- EXTRACTED MATERIAL
Pathway: Carbon fixation in photosynthetic organisms - Methanosarcina sp. Kolksee
KEGG pathway mek00710
Organism: Methanosarcina sp. Kolksee (Prokaryotes > Archaea > Methanobacteriota > Methanosarcina)
Class: Metabolism > Energy metabolism

## CAM (Crassulacean acid metabolism), dark (module M00168, complete in this genome)
1) Phosphoenolpyruvate + CO2 => Oxaloacetate. Orthophosphate + Oxaloacetate <=> H2O + Phosphoenolpyruvate + CO2 (R00345, EC 4.1.1.31). Catalysed by phosphoenolpyruvate carboxylase: MSKOL_1384.
2) Oxaloacetate => (S)-Malate. (S)-Malate + NAD+ <=> Oxaloacetate + NADH + H+ (R00342, EC 1.1.1.37). Catalysed by malate dehydrogenase: MSKOL_0418.

## Reductive pentose phosphate cycle (Calvin cycle) (module M00165, partly present)
1) CO2 + D-Ribulose 1,5-bisphosphate => 3-Phospho-D-glycerate. D-Ribulose 1,5-bisphosphate + CO2 + H2O <=> 2 3-Phospho-D-glycerate (R00024, EC 4.1.1.39). Catalysed by ribulose-bisphosphate carboxylase large chain: MSKOL_3383.
2) 3-Phospho-D-glycerate => 3-Phospho-D-glyceroyl phosphate. ATP + 3-Phospho-D-glycerate <=> ADP + 3-Phospho-D-glyceroyl phosphate (R01512, EC 2.7.2.3). Catalysed by phosphoglycerate kinase: MSKOL_2642.
3) 3-Phospho-D-glyceroyl phosphate => D-Glyceraldehyde 3-phosphate. D-Glyceraldehyde 3-phosphate + Orthophosphate + NAD+ <=> 3-Phospho-D-glyceroyl phosphate + NADH + H+ (R01061, EC 1.2.1.59). Catalysed by glyceraldehyde-3-phosphate dehydrogenase (NAD(P)+) (phosphorylating): MSKOL_2005. Alternatively: D-Glyceraldehyde 3-phosphate + Orthophosphate + NADP+ <=> 3-Phospho-D-glyceroyl phosphate + NADPH + H+ (R01063, EC 1.2.1.59). Catalysed by glyceraldehyde-3-phosphate dehydrogenase (NAD(P)+) (phosphorylating): MSKOL_2005.
4) D-Glyceraldehyde 3-phosphate <=> Glycerone phosphate (R01015, EC 5.3.1.1). Catalysed by triosephosphate isomerase (TIM): MSKOL_0071.
5) D-Glyceraldehyde 3-phosphate + Glycerone phosphate => D-Fructose 1,6-bisphosphate. Reaction R01068. No gene of this genome is placed on this step.
6) D-Fructose 1,6-bisphosphate => D-Fructose 6-phosphate. D-Fructose 1,6-bisphosphate + H2O <=> D-Fructose 6-phosphate + Orthophosphate (R00762, EC 3.1.3.11). Catalysed by fructose-1,6-bisphosphatase II: MSKOL_2612.
7) D-Fructose 6-phosphate + D-Glyceraldehyde 3-phosphate => D-Erythrose 4-phosphate + D-Xylulose 5-phosphate. Reaction R01067. No gene of this genome is placed on this step.
8) D-Erythrose 4-phosphate + Glycerone phosphate => Sedoheptulose 1,7-bisphosphate. Reaction R01829. No gene of this genome is placed on this step.
9) From the product of step 7: D-Erythrose 4-phosphate + D-Fructose 6-phosphate => Sedoheptulose 7-phosphate + D-Glyceraldehyde 3-phosphate. Reaction R08575. No gene of this genome is placed on this step.
10) From the product of step 8: Sedoheptulose 1,7-bisphosphate => Sedoheptulose 7-phosphate. Reaction R01845. No gene of this genome is placed on this step.
11) Sedoheptulose 7-phosphate + D-Glyceraldehyde 3-phosphate => D-Ribose 5-phosphate + D-Xylulose 5-phosphate. Reaction R01641. No gene of this genome is placed on this step.
12) D-Ribose 5-phosphate <=> D-Ribulose 5-phosphate (R01056, EC 5.3.1.6). Catalysed by ribose 5-phosphate isomerase A: MSKOL_2103.
13) From the product of step 11: D-Xylulose 5-phosphate => D-Ribulose 5-phosphate. Reaction R01529. No gene of this genome is placed on this step.
14) D-Ribulose 5-phosphate => D-Ribulose 1,5-bisphosphate. Reaction R01523. No gene of this genome is placed on this step.

## Further reactions
- Pyruvate => Phosphoenolpyruvate. ATP + Pyruvate + Orthophosphate <=> AMP + Phosphoenolpyruvate + Diphosphate (R00206, EC 2.7.9.1). Catalysed by pyruvate, orthophosphate dikinase: MSKOL_0503.

## Modules complete in this genome
- CAM (Crassulacean acid metabolism), dark (M00168)
Streptomycin biosynthesis in Streptococcus sp. HSISB1
Subsystem of 1316409.3 (emmamglass/PATHGENN), a genome-scale metabolic model of Streptococcus sp. HSISB1. It holds 6 reactions and 12 genes.
The model file names no subsystems; reactions are grouped by the subsystem or pathway that their identifiers have in BiGG, VMH, KEGG or MetaCyc.

1. Hexokinase (rxn34232_c), EC 2.7.1.1, 2.7.1.2
   D-Glucose + ATP <=> D-glucose-6-phosphate + ADP + H+  (cytosol)
   Genes: slu:KE3_0547 or ljo:LJ_0195 or myl:C3E77_01360 or masw:AM586_23275 or lam:LA2_04665

2. Dttp:Alpha-D-Glucose-1-Phosphate Thymidylyltransferase (rxn33715_c), EC 2.7.7.24
   TTP + Glucose-1-phosphate <=> PPi + dTDPglucose  (cytosol)
   Genes: slu:KE3_0718

3. Dtdp-Glucose 4,6-Dehydratase (rxn33182_c), EC 4.2.1.46
   dTDPglucose => dTDP-4-oxo-6-deoxy-D-glucose + H2O  (cytosol)
   Genes: sif:Sinf_0648 or fnu:FN1299

4. dTDP-4-dehydro-6-deoxy-D-glucose 3,5-epimerase (rxn02000_c), EC 5.1.3.13
   dTDP-4-oxo-6-deoxy-D-glucose <=> dTDP-4-oxo-L-rhamnose  (cytosol)
   Genes: sif:Sinf_0647

5. Dtdp-4-Dehydrorhamnose Reductase (rxn32259_c), EC 1.1.1.133
   dTDP-4-oxo-L-rhamnose + NADPH + H+ <=> dTDP-rhamnose + NADP  (cytosol)
   Genes: sif:Sinf_0731 or sga:GALLO_1381

6. Myo-Inositol-1(Or 4)-Monophosphatase (rxn28001_c), EC 3.1.3.25
   Inositol 3-phosphate + H2O => Phosphate + L-Inositol  (cytosol)
   Genes: sif:Sinf_0996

- ABOUT THIS EXERCISE
Take the records above and return, word for word, only the lines that fall from the line with "8) D-Erythrose 4-phosphate" to the line with "9) From the", both of them included.

- WRITTEN ANSWER
8) D-Erythrose 4-phosphate + Glycerone phosphate => Sedoheptulose 1,7-bisphosphate. Reaction R01829. No gene of this genome is placed on this step.
9) From the product of step 7: D-Erythrose 4-phosphate + D-Fructose 6-phosphate => Sedoheptulose 7-phosphate + D-Glyceraldehyde 3-phosphate. Reaction R08575. No gene of this genome is placed on this step.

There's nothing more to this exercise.